Interrogato dal commissario e dal questore, l’uomo della Volvo,
che si era spontaneamente recato al posto di polizia per testimoniare, viene
trattenuto in carcere in attesa che si faccia chiarezza sull’omicidio del
capostazione di Monterosso.
Un treno fermo a poche
centinaia di metri dalla stazione. Un semaforo che rimane rosso per oltre mezz’ora.
Il capotreno chiede all’uomo della Volvo, che si trova a passare per caso, di
recarsi alla vicina stazione per verificare le ragioni dell’inspiegabile
prolungarsi del semaforo rosso.
L’uomo della Volvo riferisce al presunto capostazione quanto gli
era stato chiesto dal capotreno e riprende la sua corsa verso casa per un’altra
strada. Tutto qui.
Quando finalmente la sua posizione viene definitivamente chiarita,
l’uomo della Volvo esce dal carcere ed incontra padre Cricco, un volto noto. Ha
un attimo di esitazione. Quel volto è quello del presunto capostazione. Dunque
il vero assassino è il prete. Vorrebbe tornare indietro per smascherare padre
Cricco. Ci ripensa e preferisce tacere per non rimettersi nei guai.
Questo episodio fa parte della trama narrativa del romanzo Una
storia semplice di Leonardo Sciascia in cui l’autore manifesta tutta la sua amarezza
per i tanti buchi della Giustizia e per le inadeguatezze dello Stato, che
spesso inducono i cittadini a scegliere la via del disimpegno.

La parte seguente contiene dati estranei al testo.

Lactobacillus rhamnosus strain Lrh29 (Tjmoutinho/Lactobacillus): Purine metabolism
Organism: Lacticaseibacillus rhamnosus
52 reactions and 43 genes.
The model file names no subsystems; reactions are grouped by the subsystem or pathway that their identifiers have in BiGG, VMH, KEGG or MetaCyc.

- H2O + ATP -> ADP + Phosphate + H+ in the cytosol. ATP phosphohydrolase (protein-secreting) (EC 3.6.1.15, 3.6.1.3, 3.6.1.5), encoded by 47715_._141_._peg_._2332 or 47715_._141_._peg_._2333 or 47715_._141_._peg_._2356 or 47715_._141_._peg_._2627.
- H2O + Guanosine 3',5'-bis(diphosphate) -> PPi + GDP in the cytosol. guanosine-3',5'-bis(diphosphate) 3'-diphosphohydrolase (EC 3.1.7.2), encoded by 47715_._141_._peg_._3037.
- ATP + AMP + H+ <-> 2 ADP in the cytosol. ATP:AMP phosphotransferase (EC 2.7.4.3), encoded by 47715_._141_._peg_._1758.
- GTP + trdrd -> H2O + dGTP + trdox in the cytosol. 2'-Deoxyguanosine 5'-triphosphate:oxydized-thioredoxin 2'-oxidoreductase (EC 1.17.4.2), encoded by 47715_._141_._peg_._275.
- ATP + dGDP <-> ADP + dGTP in the cytosol. ATP:dGDP phosphotransferase (EC 2.7.4.6), encoded by 47715_._141_._peg_._2496.
- ATP + Deoxyguanosine <-> ADP + H+ + dGMP in the cytosol. ATP:deoxyguanosine 5'-phosphotransferase (EC 2.7.1.113), encoded by (47715_._141_._peg_._1419 and 47715_._141_._peg_._1419) or 47715_._141_._peg_._1419.
- ATP + H+ + dGMP <-> ADP + dGDP in the cytosol. ATP:(d)GMP phosphotransferase (EC 2.7.4.12, 2.7.4.8), encoded by 47715_._141_._peg_._742 or 47715_._141_._peg_._742.
- H2O + L-Glutamine + PRPP -> PPi + L-Glutamate + H+ + 5-Phosphoribosylamine in the cytosol. 5-phosphoribosylamine:diphosphate phospho-alpha-D-ribosyltransferase (glutamate-amidating) (EC 2.4.2.14), encoded by 47715_._141_._peg_._1569 or 47715_._141_._peg_._2492.
- ATP + Glycine + 5-Phosphoribosylamine -> ADP + Phosphate + H+ + GAR in the cytosol. 5-Phospho-D-ribosylamine:glycine ligase (ADP-forming) (EC 6.3.4.13), encoded by 47715_._141_._peg_._1573.
- 10-Formyltetrahydrofolate + GAR <-> H+ + Tetrahydrofolate + N-Formyl-GAR in the cytosol. 10-Formyltetrahydrofolate:5'-phosphoribosylglycinamide formyltransferase (EC 2.1.2.2), encoded by 47715_._141_._peg_._1571 or 47715_._141_._peg_._1571.
- 10-Formyltetrahydrofolate + AICAR <-> Tetrahydrofolate + FAICAR in the cytosol. 10-Formyltetrahydrofolate:5'-phosphoribosyl-5-amino-4-imidazolecarboxamide formyltransferase (EC 2.1.2.3), encoded by 47715_._141_._peg_._1572 and 47715_._141_._peg_._1572.
- H2O + IMP <-> FAICAR in the cytosol. IMP 1,2-hydrolase (decyclizing) (EC 2.1.2.3, 3.5.4.10), encoded by 47715_._141_._peg_._1572 and 47715_._141_._peg_._1572.
- H2O + ATP + L-Glutamine + N-Formyl-GAR -> ADP + Phosphate + L-Glutamate + H+ + 5'-Phosphoribosylformylglycinamidine in the cytosol. 5'-Phosphoribosylformylglycinamide:L-glutamine amido-ligase (ADP-forming) (EC 6.3.5.3), encoded by (47715_._141_._peg_._1686 or 47715_._141_._peg_._2070) and 47715_._141_._peg_._2071 and 47715_._141_._peg_._2072.
- ATP + 5'-Phosphoribosylformylglycinamidine <-> ADP + Phosphate + H+ + AIR in the cytosol. 2-(Formamido)-N1-(5-phosphoribosyl)acetamidine cyclo-ligase (ADP-forming) (EC 6.3.3.1), encoded by 47715_._141_._peg_._1570 or 47715_._141_._peg_._1570.
- ATP + GDP <-> ADP + GTP in the cytosol. ATP:GDP phosphotransferase (EC 2.7.4.6), encoded by 47715_._141_._peg_._2496.
- Phosphate + Guanosine <-> Guanine + Ribose 1-phosphate in the cytosol. guanosine:phosphate alpha-D-ribosyltransferase (EC 2.4.2.1, 2.4.2.15), encoded by 47715_._141_._peg_._2016.
- PRPP + Guanine -> PPi + H+ + GMP in the cytosol. GMP:diphosphate 5-phospho-alpha-D-ribosyltransferase (EC 2.4.2.22, 2.4.2.7, 2.4.2.8), encoded by 47715_._141_._peg_._1068.
- NADPH + 2 H+ + GMP -> NADP + NH3 + IMP in the cytosol. inosine-5'-phosphate:NADP+ oxidoreductase (aminating) (EC 1.6.6.8, 1.7.1.7), encoded by 47715_._141_._peg_._384.
- GTP + L-Aspartate + IMP -> Phosphate + GDP + 2 H+ + Adenylosuccinate in the cytosol. IMP:L-aspartate ligase (GDP-forming) (EC 6.3.4.4), encoded by 47715_._141_._peg_._265.
- Adenylosuccinate <-> AMP + Fumarate in the cytosol. N6-(1,2-dicarboxyethyl)AMP AMP-lyase (fumarate-forming) (EC 4.3.2.2), encoded by 47715_._141_._peg_._1908 or 47715_._141_._peg_._1908.
- SAICAR <-> H+ + Fumarate + AICAR in the cytosol. 1-(5'-Phosphoribosyl)-5-amino-4-(N-succinocarboxamide)-imidazole AMP-lyase (EC 4.3.2.2), encoded by 47715_._141_._peg_._1908 or 47715_._141_._peg_._1908.
- H2O + NAD + IMP <-> NADH + H+ + XMP in the cytosol. IMP:NAD+ oxidoreductase (EC 1.1.1.205), encoded by 47715_._141_._peg_._2583.
- ATP + H+ + GMP <-> ADP + GDP in the cytosol. ATP:GMP phosphotransferase (EC 2.7.4.8), encoded by 47715_._141_._peg_._742 or 47715_._141_._peg_._742.
- Phosphate + Deoxyguanosine <-> Guanine + deoxyribose-1-phosphate in the cytosol. Deoxyguanosine:orthophosphate ribosyltransferase (EC 2.4.2.1, 2.4.2.4), encoded by 47715_._141_._peg_._2016.
- H2O + H+ + Guanine -> NH3 + XAN in the cytosol. Guanine aminohydrolase (EC 3.5.4.3), encoded by 47715_._141_._peg_._1056 or 47715_._141_._peg_._1865.
- PRPP + XAN -> PPi + H+ + XMP in the cytosol. XMP:pyrophosphate phosphoribosyltransferase (EC 2.4.2.22, 2.4.2.8), encoded by 47715_._141_._peg_._1068 or 47715_._141_._peg_._292.
- Phosphate + Xanthosine <-> XAN + Ribose 1-phosphate in the cytosol. Xanthosine:orthophosphate ribosyltransferase (EC 2.4.2.-, 2.4.2.1), encoded by 47715_._141_._peg_._2016.
- Phosphate + Inosine <-> HYXN + Ribose 1-phosphate in the cytosol. inosine:phosphate alpha-D-ribosyltransferase (EC 2.4.2.1, 2.4.2.15), encoded by 47715_._141_._peg_._2016.
- PRPP + HYXN -> PPi + H+ + IMP in the cytosol. IMP:diphosphate phospho-D-ribosyltransferase (EC 2.4.2.8), encoded by 47715_._141_._peg_._1068.
- Phosphate + Deoxyinosine <-> HYXN + deoxyribose-1-phosphate in the cytosol. Deoxyinosine:orthophosphate ribosyltransferase (EC 2.4.2.1, 2.4.2.4), encoded by 47715_._141_._peg_._2016.
- Phosphate + Deoxyadenosine <-> Adenine + deoxyribose-1-phosphate in the cytosol. Deoxyadenosine:orthophosphate ribosyltransferase (EC 2.4.2.1), encoded by 47715_._141_._peg_._2016.
- PRPP + Adenine -> PPi + AMP + H+ in the cytosol. AMP:diphosphate phospho-D-ribosyltransferase (EC 2.4.2.7, 2.4.2.8), encoded by 47715_._141_._peg_._3022.
- Phosphate + Adenosine <-> Adenine + Ribose 1-phosphate in the cytosol. Adenosine:phosphate alpha-D-ribosyltransferase (EC 2.4.2.1), encoded by 47715_._141_._peg_._2016.
- Phosphate + Urate-3-ribonucleoside <-> Urate + Ribose 1-phosphate in the cytosol. urate-3-ribonucleoside:phosphate D-ribosyltransferase (EC 2.4.2.16), encoded by 47715_._141_._peg_._1866.
- ATP + L-Aspartate + 5'-Phosphoribosyl-4-carboxy-5-aminoimidazole -> ADP + Phosphate + H+ + SAICAR in the cytosol. 1-(5-Phosphoribosyl)-5-amino-4-carboxyimidazole:L-aspartate ligase (ADP-forming) (EC 6.3.2.6), encoded by 47715_._141_._peg_._2073 or 47715_._141_._peg_._1570.
- ATP + IDP <-> ADP + ITP in the cytosol. ATP:IDP phosphotransferase (EC 2.7.4.6), encoded by 47715_._141_._peg_._2496.
- H2O + ADPribose -> AMP + 2 H+ + ribose-5-phosphate in the cytosol. ADPribose ribophosphohydrolase (EC 3.6.1.-, 3.6.1.13, 3.6.1.21), encoded by 47715_._141_._peg_._1441 or 47715_._141_._peg_._2305.
- ATP + Deoxyadenosine <-> ADP + H+ + dAMP in the cytosol. ATP:deoxyadenosine 5'-phosphotransferase (EC 2.7.1.76), encoded by 47715_._141_._peg_._1419 and 47715_._141_._peg_._1419.
- ATP + H+ + dAMP <-> ADP + dADP in the cytosol. ATP:dAMP phosphotransferase (EC 2.7.4.11, 2.7.4.3), encoded by 47715_._141_._peg_._1758.
- ATP + dADP <-> ADP + dATP in the cytosol. ATP:dADP phosphotransferase (EC 2.7.4.6), encoded by 47715_._141_._peg_._2496.
- ADP + trdrd -> H2O + dADP + trdox in the cytosol. 2'-Deoxyadenosine 5'-diphosphate:oxidized-thioredoxin 2'-oxidoreductase (EC 1.17.4.1), encoded by 47715_._141_._peg_._1884 and 47715_._141_._peg_._1885 and 47715_._141_._peg_._2507.
- ATP + GTP <-> AMP + 2 H+ + Guanosine 5'-triphosphate,3'-diphosphate in the cytosol. ATP:GTP 3'-diphosphotransferase (EC 2.7.6.5), encoded by 47715_._141_._peg_._3037 or 47715_._141_._peg_._393.
- ATP -> PPi + H+ + cAMP in the cytosol. ATP diphosphate-lyase (cyclizing; 3',5'-cyclic-AMP-forming) (EC 4.6.1.1), encoded by 47715_._141_._peg_._394 or 47715_._141_._peg_._394.
- H2O + 2',3'-Cyclic AMP -> H+ + 3'-AMP in the cytosol. 2',3'-Cyclic AMP 3'-nucleotidohydrolase (EC 3.1.4.16), encoded by 47715_._141_._peg_._655.
- H2O + 2',3'-Cyclic GMP -> H+ + Gp in the cytosol. 2',3'-Cyclic GMP 3'-nucleotidohydrolase (EC 3.1.4.16), encoded by 47715_._141_._peg_._655.
- ATP + Adenosine <-> ADP + AMP + H+ in the cytosol. ATP:adenosine 5'-phosphotransferase (EC 2.7.1.20, 2.7.1.74), encoded by 47715_._141_._peg_._1625.
- GDP + trdrd -> H2O + dGDP + trdox in the cytosol. 2'-Deoxyguanosine 5'-diphosphate:oxidized-thioredoxin 2'-oxidoreductase (EC 1.17.4.1), encoded by 47715_._141_._peg_._1884 and 47715_._141_._peg_._1885 and 47715_._141_._peg_._2507.
- H2O + 5-Hydroxyisourate -> H+ + 5-Hydroxy-2-oxo-4-ureido-2,5-dihydro-1H-imidazole-5-carboxylate in the cytosol. 5-Hydroxyisourate amidohydrolase (EC 3.5.2.17), encoded by 47715_._141_._peg_._1075 or 47715_._141_._peg_._1916.
- 5-Hydroxy-2-oxo-4-ureido-2,5-dihydro-1H-imidazole-5-carboxylate -> CO2 + (R)-Allantoin in the cytosol. rxn04457, no gene assigned.
- H2O + H+ + Deoxyadenosine -> NH3 + Deoxyinosine in the cytosol. Deoxyadenosine aminohydrolase (EC 3.5.4.4), encoded by 47715_._141_._peg_._1865.
- H2O + H+ + Adenosine -> NH3 + Inosine in the cytosol. Adenosine aminohydrolase (EC 3.5.4.4), encoded by 47715_._141_._peg_._1865.
- ATP + trdrd -> H2O + dATP + trdox in the cytosol. 2'-Deoxyadenosine 5'-triphosphate:oxydized-thioredoxin 2'-oxidoreductase (EC 1.17.4.2), encoded by 47715_._141_._peg_._275.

Il quadro che l’autore fornisce sulla funzionalità degli apparati
statali in Sicilia è allarmante: il commissario è coinvolto con le cosche
mafiose, il procuratore della Repubblica è un perfetto idiota, padre Cricco è
un assassino.
Al professor Franzò, alter ego di Sciascia, non rimane che
pronunciare questa amara considerazione: in Sicilia non è la speranza l’ultima
a morire, ma è il morire l’ultima speranza.